Con il professor Crisanti siamo infatti partiti dalla constatazione che abbiamo a che fare non con una crisi, che per quanto grave si risolverebbe restituendoci alla fase precedente l’emergenza, ma con una transizione, di lunga lena, che ci sta accompagnando verso un eco sistema radicalmente diverso da quello che abbiamo alle spalle.

Un mondo di cui l’assistenza sanitaria  si annuncia come un driver, una bussola, dell’intero sistema di nuova cittadinanza, inesorabilmente incardinato sulla centralità di uno stato come impresario di relazioni e servizi volti alla sicurezza di tutti, in cui la proprietà stessa può apparire una ragione del tutto contingente, se non proprio ostile, come recentemente ha sollecitato anche Papa Francesco.

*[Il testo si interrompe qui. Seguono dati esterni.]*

Source: Rummagene, which extracts columns of genes from supplementary tables. Genes are given as human symbols even where the study used another organism, and not in the table's order.

Genes (81): ACVR1B, AKT1, AKT2, ALK, AURKA, AURKB, AXL, BMPR2, BRAF, BTK, CDK16, CDK2, CDK3, CDK7, CDK9, CHEK1, CHUK, COQ8A, CSF1R, CSNK1D, CSNK1G2, DCLK1, DYRK1B, EGFR, EPHA2, ERBB2, ERBB4, FGFR2, FGFR3, FLT3, GSK3B, IGF1R, IKBKB, INSR, KDR, KIT, MAP2K1, MAP2K2, MAP3K4, MAP3K9, MAPK10, MAPK3, MAPK8, MAPK9, MAPKAPK2, MARK3, MET, MKNK1, MKNK2, NTRK1, NUAK2, PAK1, PAK2, PAK4, PDGFRA, PDGFRB, PDPK1, PIK3C2B, PIK3CA, PIK3CG, PIM1, PIM2, PIM3, PLK1, PLK3, PLK4, PRKCE, PTK2, RAF1, RET, RIOK2, ROCK2, SRC, SRPK3, STK11, STK32C, TEK, TGFBR1, TSSK1B, ULK2, ZAP70
Column: CBDD-105-e70101-s001.docx-0-Ctrl_Legend; CBDD-105-e70101-s001.docx-0-Ctrl_Legend_1; CBDD-105-e70101-s001.docx-0-Ctrl_Legend_2

Paper: PMC11966184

Per una strategia della prevenzione del contagio connessa a una visione sociale del territorio

Proprio sui riflessi sociali più generali che la pandemia sta generando e che questo paese, attraverso i diversi governi, sta subendo senza reagire c’è quella che il direttore di Lancet Richard Horton ha chiamato la sindemia, ossia una epidemia che si alimenta dalle diseguaglianze sociali prima ancora che dagli effetti patologici di un virus. Su questo Crisanti sostiene che “Io penso che così come rimarrà l’epidemia come pericolo e minaccia costante che costringe la società a rivedere norme e valori della sua coesistenza, anche in maniera profonda, così dobbiamo costruire in maniera sistematica e permanenti reti e modelli di comportamento in grado di limitare gli effetti paralizzanti della paura. I vaccini sono rimedi che al momento sappiamo essere momentanei. Da rinnovare annualmente, con un’efficacia che temporalmente dovremo ancora studiare, soprattutto per quanto riguarda la reazione alle varianti continue del virus. In queste more non possiamo far consolidare un istinto di timore e di diffidenza per ogni contatto sociale. La cultura del Noli me tangere, la separazione in caste socio immunizzanti in cui quelli che possono si barricano nei propri privilegi, che abbiamo  richiamato anche nel libro precedente[1] rischia di lasciare solchi profondi in una struttura sociale già troppo differenziata e segmentata per identità censuarie e proprietarie. Se dovessero sovrapporsi e identificarsi  le categorie di immunizzazione con quelle di reddito ci troveremo in una società di stampo feudale, a caste, che sarebbe forse la peggiore eredità di questa pandemia.

Per questo penso che la strategia di una territorializzazione della prevenzione del contagio, mediante una fitta rete sociale in grado di generare attività di testing e tracciamento in maniera pulviscolare, bonificando subito gli ambiti di insorgenza di una possibile nuova forma di infezione, non risponde solo ad una logica sanitaria ma è strettamente connessa ad una visione sociale di una convivenza attiva e mobile sul territorio.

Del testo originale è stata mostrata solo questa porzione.